Do young women who graduate from college get a raw deal in the business world?
Well, the American Association of University Women found that men who are just a year out of college make 20% more than their female peers. And guess what? The women never catch up.
As a group, women college students earn higher grades and participate more actively on campuses than the guys. Lots of other research shows this. Yet employers tend to fall over the graduates with the Y chromosome.
That’s exactly the question that Hannah Seligson, a 20something asked when she embarked on writing a book, New Girl on the Job: Advice from the Trenches.
Seligson, who wrote about her post-college job odyssey in a story in The New York Times yesterday, concludes that the experience young women face in the working world can be blamed partly on sexism.

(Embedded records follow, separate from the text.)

  Aminoacetone <=> Methylglyoxal. Aminoacetone + H2O + Oxygen <=> Methylglyoxal + Ammonia + Hydrogen peroxide (R02529, EC 1.4.3.4). Catalysed by monoamine oxidase: MN210_16205.
  Glutaminyl-tRNA <=> L-Glutamyl-tRNA(Gln). Glutaminyl-tRNA + L-Glutamate + Orthophosphate + ADP <=> L-Glutamyl-tRNA(Gln) + L-Glutamine + ATP + H2O (R03905, EC 6.3.5.7). Catalysed by aspartyl-tRNA(Asn)/glutamyl-tRNA(Gln) amidotransferase subunit A: gatA (MN210_02750); aspartyl-tRNA(Asn)/glutamyl-tRNA(Gln) amidotransferase subunit B: gatB (MN210_02745); aspartyl-tRNA(Asn)/glutamyl-tRNA(Gln) amidotransferase subunit C: gatC (MN210_02755).
  3-Hydroxyisovaleryl-CoA <=> 3-Methylcrotonyl-CoA. 3-Hydroxyisovaleryl-CoA <=> 3-Methylcrotonyl-CoA + H2O (R04137, EC 4.2.1.17). Catalysed by 3-hydroxyacyl-CoA dehydrogenase / enoyl-CoA hydratase / 3-hydroxybutyryl-CoA epimerase / enoyl-CoA isomerase: fadB.
  (2S,3S)-3-Hydroxy-2-methylbutanoyl-CoA <=> 2-Methylacetoacetyl-CoA. (2S,3S)-3-Hydroxy-2-methylbutanoyl-CoA + NAD+ <=> 2-Methylacetoacetyl-CoA + NADH + H+ (R04203, EC 1.1.1.35). Catalysed by 3-hydroxyacyl-CoA dehydrogenase / enoyl-CoA hydratase / 3-hydroxybutyryl-CoA epimerase / enoyl-CoA isomerase: fadB.
  (2S,3S)-3-Hydroxy-2-methylbutanoyl-CoA <=> 2-Methylbut-2-enoyl-CoA. (2S,3S)-3-Hydroxy-2-methylbutanoyl-CoA <=> 2-Methylbut-2-enoyl-CoA + H2O (R04204, EC 4.2.1.17). Catalysed by 3-hydroxyacyl-CoA dehydrogenase / enoyl-CoA hydratase / 3-hydroxybutyryl-CoA epimerase / enoyl-CoA isomerase: fadB.
  2-Methylbut-2-enoyl-CoA <=> (S)-2-Methylbutanoyl-CoA. (S)-2-Methylbutanoyl-CoA + Acceptor <=> 2-Methylbut-2-enoyl-CoA + Reduced acceptor (R03172, EC 1.3.8.7). Catalysed by acyl-CoA dehydrogenase: MN210_18360.
  5-Hydroxykynurenamine <=> 4,6-Dihydroxyquinoline. 5-Hydroxykynurenamine + H2O + Oxygen <=> 4,6-Dihydroxyquinoline + Ammonia + Hydrogen peroxide + H2O (R04908, EC 1.4.3.4). Catalysed by monoamine oxidase: MN210_16205.
  Selenohomocysteine <=> L-Selenomethionine. Selenohomocysteine + 5-Methyltetrahydropteroyltri-L-glutamate <=> L-Selenomethionine + Tetrahydropteroyltri-L-glutamate (R09365, EC 2.1.1.13). Catalysed by 5-methyltetrahydrofolate--homocysteine methyltransferase: metH.
  L-Selenomethionine <=> Selenomethionyl-tRNA(Met). ATP + L-Selenomethionine + tRNA(Met) <=> AMP + Diphosphate + Selenomethionyl-tRNA(Met) (R04773, EC 6.1.1.10). Catalysed by methionyl-tRNA synthetase: metG (MN210_11575).
  (R)-Lipoate <=> Lipoyl-AMP. ATP + (R)-Lipoate <=> Diphosphate + Lipoyl-AMP (R07770, EC 6.3.1.20). Catalysed by lipoate---protein ligase: MN210_00495.
  (S)-2-Aminobutanoate <=> gamma-L-Glutamyl-L-2-aminobutyrate. ATP + L-Glutamate + (S)-2-Aminobutanoate <=> ADP + Orthophosphate + gamma-L-Glutamyl-L-2-aminobutyrate (R10993, EC 6.3.2.2). Catalysed by glutamate---cysteine ligase: gshA.
  gamma-L-Glutamyl-L-2-aminobutyrate <=> Ophthalmate. ATP + gamma-L-Glutamyl-L-2-aminobutyrate + Glycine <=> ADP + Orthophosphate + Ophthalmate (R10994, EC 6.3.2.3). Catalysed by glutathione synthase: gshB.
  (R)-Lipoate <=> Enzyme N6-(lipoyl)lysine. ATP + (R)-Lipoate + [Lipoyl-carrier protein]-L-lysine <=> Protein N6-(lipoyl)lysine + AMP + Diphosphate (R11143, EC 6.3.1.20). Catalysed by lipoate---protein ligase: MN210_00495.
  (R)-Lipoate <=> Lipoylprotein. ATP + (R)-Lipoate + Glycine cleavage system H <=> Lipoylprotein + AMP + Diphosphate (R12433, EC 6.3.1.20). Catalysed by lipoate---protein ligase: MN210_00495.
  Dihydrolipoate <=> Dihydrolipoyl-AMP. ATP + Dihydrolipoate <=> Dihydrolipoyl-AMP + Diphosphate (R12434). Catalysed by lipoate---protein ligase: MN210_00495.
  Acyl-[acyl-carrier protein] + Malonyl-[acyl-carrier protein] <=> 3-Oxoacyl-[acyl-carrier protein] + CO2 + Acyl-carrier protein (R02768, EC 2.3.1.179). Catalysed by 3-oxoacyl-[acyl-carrier-protein] synthase II: fabF.

## Other genes on the map
  ccoN (MN210_11780): cytochrome-c oxidase, cbb3-type subunit I [K00404; EC 7.1.1.9]
  ccoO (MN210_11785): cytochrome-c oxidase, cbb3-type subunit II [K00405]
  ccoP (MN210_11795): cytochrome-c oxidase, cbb3-type subunit III [K00406]
  MN210_11790: cytochrome c oxidase cbb3-type subunit IV [K00407]
  petA (MN210_05480): ubiquinol-cytochrome c reductase iron-sulfur subunit [K00411; EC 7.1.1.8]
  MN210_05475: ubiquinol-cytochrome c reductase cytochrome b subunit [K00412]
  MN210_05470: ubiquinol-cytochrome c reductase cytochrome c1 subunit [K00413]
  cydX (MN210_02185): cytochrome bd-I oxidase subunit CydX [K00424; EC 7.1.1.7]
  atpB (MN210_01205): F-type H+-transporting ATPase subunit a [K02108]
  atpE (MN210_01210): F-type H+-transporting ATPase subunit c [K02110]
  atpA (MN210_01225): F-type H+/Na+-transporting ATPase subunit alpha [K02111; EC 7.1.2.2, 7.2.2.1]
  atpD (MN210_01235): F-type H+/Na+-transporting ATPase subunit beta [K02112; EC 7.1.2.2, 7.2.2.1]
  atpG (MN210_01230): F-type H+-transporting ATPase subunit gamma [K02115]
  torC (MN210_01480): pentaheme c-type cytochrome TorC [K03532]
  torD (MN210_01500): molecular chaperone TorD [K03533]
  mtgA (MN210_19030): peptidoglycan glycosyltransferase [K03814; EC 2.4.99.28]
  mrcB (MN210_10755): penicillin-binding protein 1B [K05365; EC 2.4.99.28, 3.4.16.4]
  mrdA (MN210_16675): penicillin-binding protein 2 [K05515; EC 3.4.16.4]
  MN210_03175: cytochrome c [K08738]

This pathway is Metabolic pathways - Psychrobacter raelei.
KEGG pathway prae01100

## Modules complete in this genome
  Lysine biosynthesis, DAP dehydrogenase pathway, aspartate => lysine (M00526)
  Valine/isoleucine biosynthesis, pyruvate => valine / 2-oxobutanoate => isoleucine (M00019)
  Serine biosynthesis, glycerate-3P => serine (M00020)
  Shikimate pathway, phosphoenolpyruvate + erythrose-4P => chorismate (M00022)
  Tryptophan biosynthesis, chorismate => tryptophan (M00023)
  Phenylalanine biosynthesis, chorismate => phenylpyruvate => phenylalanine (M00024)
  Histidine biosynthesis, PRPP => histidine (M00026)
  Ornithine biosynthesis, glutamate => ornithine (M00028)
  De novo purine biosynthesis, PRPP + glutamine => IMP (M00048)
  Adenine ribonucleotide biosynthesis, IMP => ADP,ATP (M00049)
  Guanine ribonucleotide biosynthesis, IMP => GDP,GTP (M00050)
  Cytochrome c oxidase, cbb3-type (M00156)
  Deoxyribonucleotide biosynthesis, ADP/GDP/CDP/UDP => dATP/dGTP/dCTP/dUTP (M00053)
  CMP-KDO biosynthesis, ribulose-5P => CMP-KDO (M00063)
  Cytochrome bd ubiquinol oxidase (M00153)
  Histidine degradation, histidine => N-formiminoglutamate => glutamate (M00045)
  NADH:quinone oxidoreductase, prokaryotes (M00144)
  Succinate dehydrogenase, prokaryotes (M00149)
  Citrate cycle, first carbon oxidation, oxaloacetate => 2-oxoglutarate (M00010)
  Citrate cycle, second carbon oxidation, 2-oxoglutarate => oxaloacetate (M00011)
  Glyoxylate cycle (M00012)
  Glutathione biosynthesis, glutamate => glutathione (M00118)
  Pentose phosphate pathway, non-oxidative phase, fructose-6P => ribose-5P (M00007)
  Proline biosynthesis, glutamate => proline (M00015)
  Lysine biosynthesis, succinyl-DAP pathway, aspartate => lysine (M00016)
  Coenzyme A biosynthesis, pantothenate => CoA (M00120)
  Heme biosynthesis, plants and bacteria, glutamate => heme (M00121)
  Biotin biosynthesis, pimeloyl-ACP/CoA => biotin (M00123)
  Cytochrome bc1 complex respiratory unit (M00151)
  Dissimilatory nitrate reduction, nitrate => ammonia (M00530)
  Isoleucine biosynthesis, threonine => 2-oxobutanoate => isoleucine (M00570)
  F-type ATPase, prokaryotes and chloroplasts (M00157)
  Phosphate acetyltransferase-acetate kinase pathway, acetyl-CoA => acetate (M00579)
  Leucine biosynthesis, 2-oxoisovalerate => 2-oxoisocaproate (M00432)
  Fatty acid biosynthesis, elongation (M00083)
  CAM (Crassulacean acid metabolism), dark (M00168)
  beta-Oxidation (M00087)
  Phosphatidylethanolamine (PE) biosynthesis, PA => PS => PE (M00093)
  Lipoic acid biosynthesis, plants and bacteria, octanoyl-ACP => dihydrolipoyl-E2/H (M00881)
  Pyrimidine deoxyribonucleotide biosynthesis, UDP => dTTP (M00938)
  Proline degradation, proline => glutamate (M00970)
  UDP-GlcNAc biosynthesis, prokaryotes, Fru-6P => UDP-GlcNAc (M00909)
  Thiamine salvage pathway, HMP/HET => TMP (M00899)
  UDP-MurNAc biosynthesis, Fru-6P => UDP-MurNAc (M00995)
  PreQ1 biosynthesis, GTP => 7-Aminomethyl-7-deazaguanine (M00988)
  UDP-MurNAc biosynthesis, anhMurNAc => UDP-MurNAc (M00996)
  Methylcitrate cycle (M00982)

Yet she also believes that young women don’t do as good a job as the men in cultivating real world skills that will get them promotions and raises.
Reading the story reminded me of my own experience when I graduated from the University of Missouri. I had never experienced sexism at Mizzou and I certainly hadn’t at my all-girls’ high school.
I was hardly prepared then for what I encountered at the newsroom of the Memphis Press-Scimitar (now defunct) just a couple of weeks after graduating from college. While several young new hires arrived with me, I was the sole woman.
Consequently, I was the only new reporter who was expected to write the newspaper’s obituaries. When the weeks went by and none of the other new reporters were assigned to this task — the obit writer was expected to show up for work at 5:30 a.m. — I discretely started asking people why I was stuck on obits?
The answer I received was stunning: Writing obits is strictly women’s work.